This is a book that, for me, ended up being more than the sum of its parts.

There was quite a lot here that I found disappointing, at first, but as McDonald interleaves the three different plot threads across three different worlds/times I found myself being drawn by the story and worrying less about the niggles.

Let me start by setting out the causes of my disappointment.

Once, not too long ago, I had an idea for an epic story set in Brazil that would spiral out from a favela through wealthy Rio and into the jungle. As a result I did quite a bit of research on Brazil, from the football through capoeira to religion, music, dancing and then the mythologies of the jungle. Of course being (i) a lazy bastard and (ii) a mentally constipated idiot, I never got beyond the planning stage of my epic. But I did have the background research, notes, a plot outline all in place. I knew my subject pretty well.

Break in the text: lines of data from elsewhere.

Citrate cycle (TCA cycle, Krebs cycle) (module M00009, complete in this genome):
1. Acetyl-CoA + Oxaloacetate <=> Citrate. Citrate + CoA <=> Acetyl-CoA + H2O + Oxaloacetate (R00351, EC 2.3.3.1, 2.3.3.5). Catalysed by citrate synthase: MAA_01022, MAA_01828, MAA_06270.
2. Citrate => Isocitrate. Citrate <=> cis-Aconitate + H2O (R01325, EC 4.2.1.3). Catalysed by aconitate hydratase: MAA_04449. Then: Isocitrate <=> cis-Aconitate + H2O (R01900, EC 4.2.1.3). Catalysed by aconitate hydratase: MAA_04449. Alternatively: Citrate <=> Isocitrate (R01324, EC 4.2.1.3). Catalysed by aconitate hydratase: MAA_04449.
3. Isocitrate => 2-Oxoglutarate. Isocitrate + NADP+ <=> Oxalosuccinate + NADPH + H+ (R01899, EC 1.1.1.42). Catalysed by isocitrate dehydrogenase: MAA_03118. Then: Oxalosuccinate <=> 2-Oxoglutarate + CO2 (R00268, EC 1.1.1.42). Catalysed by isocitrate dehydrogenase: MAA_03118. Alternatively: Isocitrate + NADP+ <=> 2-Oxoglutarate + CO2 + NADPH + H+ (R00267, EC 1.1.1.42). Catalysed by isocitrate dehydrogenase: MAA_03118. Alternatively: Isocitrate + NAD+ <=> 2-Oxoglutarate + CO2 + NADH + H+ (R00709, EC 1.1.1.41). Catalysed by isocitrate dehydrogenase (NAD+): MAA_01213, MAA_07472.
4. 2-Oxoglutarate + Enzyme N6-(lipoyl)lysine => [Dihydrolipoyllysine-residue succinyltransferase] S-succinyldihydrolipoyllysine. 2-Oxoglutarate + Thiamin diphosphate <=> 3-Carboxy-1-hydroxypropyl-ThPP + CO2 (R00621, EC 1.2.4.2). Catalysed by 2-oxoglutarate dehydrogenase E1 component: MAA_05310. Then: 3-Carboxy-1-hydroxypropyl-ThPP + Enzyme N6-(lipoyl)lysine <=> [Dihydrolipoyllysine-residue succinyltransferase] S-succinyldihydrolipoyllysine + Thiamin diphosphate (R03316, EC 1.2.4.2). Catalysed by 2-oxoglutarate dehydrogenase E1 component: MAA_05310. Alternatively: 2-Oxoglutarate + Enzyme N6-(lipoyl)lysine <=> [Dihydrolipoyllysine-residue succinyltransferase] S-succinyldihydrolipoyllysine + CO2 (R01700, EC 1.2.4.2). Catalysed by 2-oxoglutarate dehydrogenase E1 component: MAA_05310.
5. [Dihydrolipoyllysine-residue succinyltransferase] S-succinyldihydrolipoyllysine => Succinyl-CoA + Enzyme N6-(dihydrolipoyl)lysine. Succinyl-CoA + Enzyme N6-(dihydrolipoyl)lysine <=> CoA + [Dihydrolipoyllysine-residue succinyltransferase] S-succinyldihydrolipoyllysine (R02570, EC 2.3.1.61). Catalysed by 2-oxoglutarate dehydrogenase E2 component (dihydrolipoamide succinyltransferase): MAA_04470.
6. Enzyme N6-(dihydrolipoyl)lysine => Enzyme N6-(lipoyl)lysine. Enzyme N6-(dihydrolipoyl)lysine + NAD+ <=> Enzyme N6-(lipoyl)lysine + NADH + H+ (R07618, EC 1.8.1.4). Catalysed by dihydrolipoyl dehydrogenase: MAA_04490.
7. Succinyl-CoA <=> Succinate. GTP + Succinate + CoA <=> GDP + Orthophosphate + Succinyl-CoA (R00432, EC 6.2.1.4). Catalysed by succinyl-CoA synthetase alpha subunit: MAA_04733, MAA_09274; succinyl-CoA synthetase beta subunit: MAA_02656, MAA_10465. Alternatively: ITP + Succinate + CoA <=> IDP + Orthophosphate + Succinyl-CoA (R00727, EC 6.2.1.4). Catalysed by succinyl-CoA synthetase alpha subunit: MAA_04733, MAA_09274; succinyl-CoA synthetase beta subunit: MAA_02656, MAA_10465.
8. Succinate <=> Fumarate. Quinone + Succinate <=> Hydroquinone + Fumarate (R02164, EC 1.3.5.1). Catalysed by succinate dehydrogenase (ubiquinone) flavoprotein subunit: MAA_05673; succinate dehydrogenase (ubiquinone) iron-sulfur subunit: MAA_03382; succinate dehydrogenase (ubiquinone) cytochrome b560 subunit: MAA_09741; succinate dehydrogenase (ubiquinone) membrane anchor subunit: MAA_07462.
9. Fumarate <=> (S)-Malate. (S)-Malate <=> Fumarate + H2O (R01082, EC 4.2.1.2). Catalysed by fumarate hydratase, class II: MAA_03869.
10. (S)-Malate <=> Oxaloacetate. (S)-Malate + NAD+ <=> Oxaloacetate + NADH + H+ (R00342, EC 1.1.1.37). Catalysed by malate dehydrogenase: MAA_00516, MAA_05537.

Malonate semialdehyde pathway, propanoyl-CoA => acetyl-CoA (module M00013, complete in this genome):
1. Propanoyl-CoA => Propenoyl-CoA. Propanoyl-CoA + Oxygen <=> Propenoyl-CoA + Hydrogen peroxide (R12356, EC 1.3.3.6). Catalysed by acyl-CoA oxidase: MAA_02319, MAA_09624, MAA_10171.
2. Propenoyl-CoA => 3-Hydroxypropionyl-CoA. 3-Hydroxypropionyl-CoA <=> Propenoyl-CoA + H2O (R03045, EC 4.2.1.17, 4.2.1.-). Catalysed by enoyl-CoA hydratase: MAA_04823, MAA_05960; multifunctional beta-oxidation protein: MAA_05113.
3. 3-Hydroxypropionyl-CoA => 3-Hydroxypropanoate. 3-Hydroxypropanoate + CoA <=> 3-Hydroxypropionyl-CoA + H2O (R03158, EC 3.1.2.4). Catalysed by 3-hydroxyisobutyryl-CoA hydrolase: MAA_09180.
4. 3-Hydroxypropanoate => 3-Oxopropanoate. 3-Hydroxypropanoate + NAD+ <=> 3-Oxopropanoate + NADH + H+ (R01608, EC 1.1.1.59). Catalysed by 3-hydroxyisobutyrate/3-hydroxypropionate dehydrogenase: MAA_07047.
5. 3-Oxopropanoate => Acetyl-CoA. 3-Oxopropanoate + CoA + NAD+ <=> Acetyl-CoA + CO2 + NADH + H+ (R00705, EC 1.2.1.18, 1.2.1.27). Catalysed by malonate-semialdehyde dehydrogenase (acetylating) / methylmalonate-semialdehyde dehydrogenase: MAA_04218. Alternatively: 3-Oxopropanoate + CoA + NADP+ <=> Acetyl-CoA + CO2 + NADPH + H+ (R00706, EC 1.2.1.18). Catalysed by malonate-semialdehyde dehydrogenase (acetylating) / methylmalonate-semialdehyde dehydrogenase: MAA_04218.

Glyoxylate cycle (module M00012, complete in this genome):
1. Acetyl-CoA + Oxaloacetate <=> Citrate. Reaction R00351 (MAA_01022, MAA_01828, MAA_06270), as in step 1 of module M00009.
2. Citrate => cis-Aconitate. Reaction R01325 (MAA_04449), as in step 2 of module M00009.
3. cis-Aconitate => Isocitrate. Reaction R01900 (MAA_04449), as in step 2 of module M00009.
4. Isocitrate => Glyoxylate. Isocitrate <=> Succinate + Glyoxylate (R00479, EC 4.1.3.1). Catalysed by isocitrate/methylisocitrate lyase: MAA_01023, MAA_04402.
5. Acetyl-CoA + Glyoxylate <=> (S)-Malate. (S)-Malate + CoA <=> Acetyl-CoA + H2O + Glyoxylate (R00472, EC 2.3.3.9). Catalysed by malate synthase: MAA_07376.
6. (S)-Malate <=> Oxaloacetate. Reaction R00342 (MAA_00516, MAA_05537), as in step 10 of module M00009.

Glycine cleavage system (module M00621, complete in this genome):
1. Glycine + Lipoylprotein <=> [Protein]-S8-aminomethyldihydrolipoyllysine + CO2 (R03425, EC 1.4.4.2). Catalysed by glycine cleavage system P protein (glycine dehydrogenase): MAA_08431.
2. [Protein]-S8-aminomethyldihydrolipoyllysine + Tetrahydrofolate <=> Dihydrolipoylprotein + 5,10-Methylenetetrahydrofolate + Ammonia (R04125, EC 2.1.2.10). Catalysed by glycine cleavage system T protein (aminomethyltransferase): MAA_04008.
3. Dihydrolipoylprotein => Lipoylprotein. Dihydrolipoylprotein + NAD+ <=> Lipoylprotein + NADH + H+ (R03815, EC 1.8.1.4). Catalysed by dihydrolipoyl dehydrogenase: MAA_04490.
4. From the substrate of step 2: Glycine + Tetrahydrofolate => Ammonia + 5,10-Methylenetetrahydrofolate. Glycine + Tetrahydrofolate + NAD+ <=> 5,10-Methylenetetrahydrofolate + Ammonia + CO2 + NADH + H+ (R01221, EC 1.4.1.27). Catalysed by glycine cleavage system P protein (glycine dehydrogenase): MAA_08431; dihydrolipoyl dehydrogenase: MAA_04490; glycine cleavage system T protein (aminomethyltransferase): MAA_04008; glycine cleavage system H protein: MAA_01320.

So, where McDonald’s last novel River of Gods took me to a nation I really knew very little about and amazed me with the wildness of it all, there was a sense when reading Brasyl that I could feel McDonald going over the same areas that I’d covered and not, necessarily, showing me anything I hadn’t have uncovered myself – I literally groaned when the “fateful final” entered the story as a plot point.

And I groaned slightly, too, when I realised that the “many worlds” interpretation of quantum physics was going to provide the “sf” element to the story. I might be jaded but – on the whole – I feel like I’ve read too many multiverse stories. The core problem is that in a setting where not only can anything happen but everything must eventually happen the author has too much room for a simple get-out-of-jail-free skip to the next reality. And McDonald’s treatment of his quantum universe full of assassins (some with Matrix-style kung fu moves others, briefly but memorably, with a quantum-arrowed bow in the mould of a Brazilian Hawkeye or Green Arrow) is a bit familiar.

But, as I said at the start, Brasyl is more than the sum of its parts and quite how McDonald suckered me into his story and won me over has been bugging me.

The first is the quality and enthusiasm of McDonald’s writing. I’ve heard some complaints that he occasionally stops everything for the sake of description, and I’ll concede that’s true. But I didn’t mind, perhaps because when he does indulge himself, he does it with such energy that I found myself caught up in his wonder. There is, sometimes, the sense of him setting out his research simply because he found it interesting, but so did I, so I forgave him for the most part. Perhaps my one exception would be the extraordinary perspicacity of his eighteenth century characters, who when presented with improbable technological marvels show a too remarkable an acuity in their ability to predict potential applications.

Another part of the appeal of Brasyl is the quality of his characters. I was particularly taken with the Jesuits, and Father Luis Quinn’s story (a cross between Apocalypse Now and The Mission) was the thread that most engaged me.

Quinn’s plot thread is the one with the most resonance and depth. The mixture of religious and political colonialism, of the struggle between Quinn’s violent nature and his desire to be a better man, and the conflict between Quinn and Father Diego Goncalves – the renegade priest he has been sent to bring to justice – contain all the novel’s core philosophical conceits. The struggle between predetermination and free will, the point of individual action in a universe where everything must happen, the struggle between a characters’s inclination and their “better” self are all most eloquently and effectively laid out in Quinn’s struggle through Amazonia, the discoveries he makes and the fight he puts up in defence of his city of miracles. In truth, I could happily have read the whole novel set in this time line and cast aside the others.

That said, however, the other stories are by no means make weights. The struggles of the cross-dressing, multi-faceted Edson Jesus Oliveira de Freitas in his futuristic Brasil constantly watched by the Angels of Perpetual Surveillance are well handled, and feature two of the novels best setpieces – the description of the vast dumping ground and a neatly concocted heist. If I found Marcelina Hoffman’s present-day Brasil the least gripping of the three segments, her story is ultimately the one that reveals most about the world McDonald has created and so can hardly be dismissed.

Finally, though, as an unashamed plot-junky, the reason I forgive Brasyl some of its relative shortcomings was because I enjoyed the pacing, the way it picks up a head of steam as it steamrollers toward its conclusion and the way the ends tie themselves up satisfactorily in the final pages. True only one of the story threads actually reaches what one might call a definitive conclusion – but the final page feels like the right place to stop.

Ian McDonald is an accomplished writer and to say that Brasyl is not quite as good as River of Gods (not as mind-blowingly alien, not as packed with future-shock moments and not as revealing about its characters or their world) is not to criticise it – Brasyl has faults (some in the book, some perhaps in the reader) but is still a very, very good and a proper page-turner.